Les députés de la Commission de la législation générale à l’Assemblée nationale constituante (ANC) ont voté vendredi dernier le principe de parrainage des analphabètes. Ce vote a été qualifié par le coordinateur général du réseau Mourakiboun, Rafik Halouani, d’«incident étrange». «Nous considérons ce vote comme étant une transgression du principe de la liberté de vote. Cette décision ouvrira la voie à des dérives dont notamment l’achat des voix», a-t-il estimé.
«Sans exagération, ce vote est une catastrophe. L’accompagnement des analphabètes, qui n’ont même pas de carte, à titre de preuve, pourrait influencer ces électeurs», a-t-il encore averti. Le nombre d’analphabètes en Tunisie est estimé à 1.800.000, selon les statistiques officielles.

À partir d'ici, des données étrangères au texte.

Type III secretion system in Rhizobacter gummiphilus NS21

Genome GCF_002116905.1 (Betaproteobacteria); 14 of 37 orthologous groups present.

- FlgN, Flagellar biosynthesis/type III secretory pathway chaperone FlgN (COG3418): A4W93_RS16000 (WP_085751557.1, 139 aa)
- MltE, Lytic murein transglycosylase or regulatory protein (may contain LysM/invasin domain), includes type III secretion system proteins IagB/IpgF/YsaH (COG0741): A4W93_RS03095 (WP_085749209.1, 681 aa), A4W93_RS12270 (WP_237357769.1, 223 aa), A4W93_RS13315 (WP_085751062.1, 208 aa), A4W93_RS19845 (WP_085752253.1, 297 aa), A4W93_RS24530 (WP_085753108.1, 216 aa), A4W93_RS25375 (WP_085753266.1, 314 aa), A4W93_RS28750 (WP_157131796.1, 217 aa)
- SctD, Type III secretion system inner ring protein YscD/PrgH/EscD/HrpQ, SctD family (COG6011): A4W93_RS13240 (WP_085751049.1, 362 aa), A4W93_RS28735 (WP_085753865.1, 375 aa)
- SctG, Type III secretion system pilotin YscW/InvH/MxiM, SctG/YbaY family (COG3126): A4W93_RS07610 (WP_085750045.1, 151 aa)
- SctJ, Type III secretion system inner ring protein YscJ/PrgK/MxiJ/HrcJ, SctJ family (COG4669): A4W93_RS13280 (WP_085751056.1, 265 aa), A4W93_RS28720 (WP_085753863.1, 258 aa)
- SctL, Flagellar biosynthesis/Type III secretion system stator protein FliH/YscL/OrgB/HrpE, SctL family (COG1317): A4W93_RS05155 (WP_085749592.1, 256 aa), A4W93_RS13290 (WP_085751057.1, 269 aa), A4W93_RS16060 (WP_085751569.1, 233 aa), A4W93_RS20400 (WP_085752353.1, 255 aa), A4W93_RS28710 (WP_085753861.1, 212 aa)
- SctN, Flagellar biosynthesis/Type III secretion system ATPase FliI/YscN/InvC/EscN, SctN family (COG1157): A4W93_RS05160 (WP_085749593.1, 441 aa), A4W93_RS13295 (WP_085751058.1, 439 aa), A4W93_RS16055 (WP_085751568.1, 436 aa), A4W93_RS20395 (WP_169726615.1, 455 aa), A4W93_RS28705 (WP_085753860.1, 441 aa)
- SctQ, Flagellar biosynthesis/Type III secretion system protein FliN/YscQ/SpaO/HrcQ, SctQ family (COG1886): A4W93_RS05190 (WP_085749599.1, 108 aa), A4W93_RS13340 (WP_085751067.1, 355 aa), A4W93_RS15915 (WP_085751540.1, 119 aa), A4W93_RS20370 (WP_085752347.1, 141 aa)
- SctR, Type III secretion system protein YscR/SpaP/EscR/HrcR, SctR family (COG4790): A4W93_RS13345 (WP_085751068.1, 219 aa), A4W93_RS28670 (WP_085753853.1, 217 aa)
- SctS, Type III secretion system protein YscS/SpaQ/EscS/HrcS, SctS family (COG4794): A4W93_RS13350 (WP_085751069.1, 86 aa), A4W93_RS28665 (WP_269466973.1, 91 aa)
- SctT, Type III secretion system protein YscT/SpaR/EscT/HrcT, SctT family (COG4791): A4W93_RS13305 (WP_085751060.1, 267 aa), A4W93_RS28660 (WP_085753852.1, 265 aa)
- SctV, Type III secretion system gate protein YscV/InvA/EscV/HrcV, SctV family (COG4789): A4W93_RS13330 (WP_169726611.1, 680 aa), A4W93_RS28745 (WP_085753867.1, 654 aa)
- YopM, Type III secretion system effector YopM, contains leucine-rich repeats (COG4886): A4W93_RS18640 (WP_169726559.1, 414 aa)
- YscB, Type III secretion system pore protein YscB, YscB/CesT family (COG6020): A4W93_RS13360 (WP_085751071.1, 151 aa)
Not found in this genome: LcrH (COG6021), LcrQ (COG6030), SctA (COG6009), SctB (COG6010), SctE (COG5613), SctF (COG6012), SctI (COG6013), SctK (COG6014), SctO (COG6015), SctP (COG6016), SctU (COG4792), SctW (COG6017), SycN (COG6023), TyeA (COG6024), YlqH (COG2257), YopE (COG6025), YopH (COG5599), YopP (COG6026), YopR (COG6028), YopT (COG6029), YscE (COG6019), YscG (COG6018), YscX (COG6022)
Type III secretion system in Poriferisphaera corsica KS4

Genome GCF_007747445.1 (Planctomycetota); 5 of 37 orthologous groups present.

- FlgN, Flagellar biosynthesis/type III secretory pathway chaperone FlgN (COG3418): KS4_RS03445 (WP_145074653.1, 171 aa)
- SctL, Flagellar biosynthesis/Type III secretion system stator protein FliH/YscL/OrgB/HrpE, SctL family (COG1317): KS4_RS05725 (WP_145075855.1, 346 aa)
- SctN, Flagellar biosynthesis/Type III secretion system ATPase FliI/YscN/InvC/EscN, SctN family (COG1157): KS4_RS05730 (WP_200761615.1, 466 aa)
- SctQ, Flagellar biosynthesis/Type III secretion system protein FliN/YscQ/SpaO/HrcQ, SctQ family (COG1886): KS4_RS05785 (WP_145075888.1, 156 aa), KS4_RS07465 (WP_200761679.1, 88 aa)
- YopM, Type III secretion system effector YopM, contains leucine-rich repeats (COG4886): KS4_RS00770 (WP_145073197.1, 581 aa), KS4_RS11600 (WP_145078155.1, 580 aa)
Not found in this genome: MltE (COG0741), LcrH (COG6021), LcrQ (COG6030), SctA (COG6009), SctB (COG6010), SctD (COG6011), SctE (COG5613), SctF (COG6012), SctG (COG3126), SctI (COG6013), SctJ (COG4669), SctK (COG6014), SctO (COG6015), SctP (COG6016), SctR (COG4790), SctS (COG4794), SctT (COG4791), SctU (COG4792), SctV (COG4789), SctW (COG6017), SycN (COG6023), TyeA (COG6024), YlqH (COG2257), YopE (COG6025), YopH (COG5599), YopP (COG6026), YopR (COG6028), YopT (COG6029), YscB (COG6020), YscE (COG6019), YscG (COG6018), YscX (COG6022)
# Carbapenem biosynthesis - Deinococcus aquaticus
KEGG pathway daqu00332
Organism: Deinococcus aquaticus (Prokaryotes > Bacteria > Deinococcota > Deinococcus)
Class: Metabolism > Biosynthesis of other secondary metabolites

Carbapenems are broad-spectrum beta-lactam antibiotics, which are often considered as the antibiotics of last resort. A naturally occurring carbapenem, thienamycin, was first discovered in Streptomyces cattleya. This diagram shows how a simple carbapenem, carbapenem-3-carboxylate, is synthesized from malonyl-CoA and pyrroline-5-carboxylate. For structurally complex carbapenems, such as thienamycin, olivanic acid, epi-thienamycin and carbapenems of the OA-6129 group, uncertainty remains about the mechanism and timing for the inversion of the C-5 carbapenam bridgehead, the desaturation of the C-2/C-3 bond and the attachment of the C-2 and C-6 side chains.

Reactions
- L-Glutamate => L-Glutamyl 5-phosphate. ATP + L-Glutamate <=> ADP + L-Glutamyl 5-phosphate (R00239, EC 2.7.2.11). Catalysed by glutamate 5-kinase: proB (M8445_14865).
- L-Glutamyl 5-phosphate => L-Glutamate 5-semialdehyde. L-Glutamate 5-semialdehyde + Orthophosphate + NADP+ <=> L-Glutamyl 5-phosphate + NADPH + H+ (R03313, EC 1.2.1.41). Catalysed by glutamate-5-semialdehyde dehydrogenase: M8445_09690.
A KEGG organism pathway
Organism: Candida dubliniensis (Eukaryotes > Fungi > Ascomycetes > Pichiomycetes)

Reactions
* Dolichyl phosphate D-mannose + [Protein]-L-serine => (Man)1 (Ser/Thr)1. Dolichyl phosphate D-mannose + [Protein]-L-serine <=> Dolichyl phosphate + G13027 (R07620, EC 2.4.1.109). Catalysed by dolichyl-phosphate-mannose-protein mannosyltransferase: PMT6 (CD36_44420), CD36_86850, CD36_72530, CD36_20500, CD36_34920.

This pathway is Mannose type O-glycan biosynthesis - Candida dubliniensis.
KEGG pathway cdu00515
Class: Metabolism > Glycan biosynthesis and metabolism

Et de rappeler : «en ce qui concerne les précédentes élections, on a considéré, au sein de l’ISIE (I) que c’était un secret d’État. Mais ce n’est que le jour des élections que les analphabètes ont vu le bulletin de vote. C’est inadmissible.»
La dichotomie exécutive et législative
«Le parrainage des analphabètes n’est pas la meilleure technique dans des pays qui n’ont pas de traditions démocratiques», a averti Salsabil Klibi. Pour elle, outre l’option de l’achat des voix, les parrains et les parrainés pourraient être dévoilés, au lendemain des élections législatives ou présidentielles. Récompenses, pratiques dangereuses, stigmatisation et règlements de compte sont désormais opératoires. «Le parrainage dans les élections législatives est pire et très rarement adopté dans le monde», a-t-elle souligné, indiquant que l’Algérie et le Sénégal sont des exemples de pays qui utilisent ce mode-solution.
Logiquement, l’organisation d’élections législatives et présidentielles dans le même temps implique qu’une même formation soit gagnante. «Un électeur cohérent avec lui-même ne choisira pas, au même instant, deux idéologies contradictoires», a-t-elle précisé. Avant de poursuivre : «un Parlement ne présentera pas une motion de censure contre son parti.»
Ainsi, à la lumière des résultats des premières élections (législatives ou présidentielles), l’électeur pourrait prendre du recul pour rectifier le tir et équilibrer le jeu politique de son pays. «Il est dangereux pour une démocratie naissante de mettre l’exécutif et le législatif dans le même panier», souligne-t-elle.
Madame candidate
Dans les deux cas, présidentiel et législatif, la place accordée à la femme est à repenser. La parité horizontale n’a pas fait objet d’accord à l’Assemblée nationale constituante (ANC). «La parité horizontale rationalisera le processus électoral dans la mesure où elle réduira énormément le nombre de candidatures», ajoute la constitutionnaliste.
Des listes avec autant de têtes de liste femmes qu’hommes éviteront toute «discrimination».
Ce système de parité horizontale mettra même en pratique les dispositions de l’article 46 de la Constitution relatif à la garantie des droits des femmes à l’égalité des chances.
Le mode de scrutin, le proportionnel avec le plus fort reste et la fixation d’un seuil électoral, agissant sur la répartition des sièges pourraient servir de solution. Salsabil Klibi propose un seuil de norme, de 3 à 5 voix. L’exercice du droit de vote, que ce soit au niveau du sexe ou d’une catégorie, est un droit affirmé dans la Déclaration universelle des Droits de l’Homme.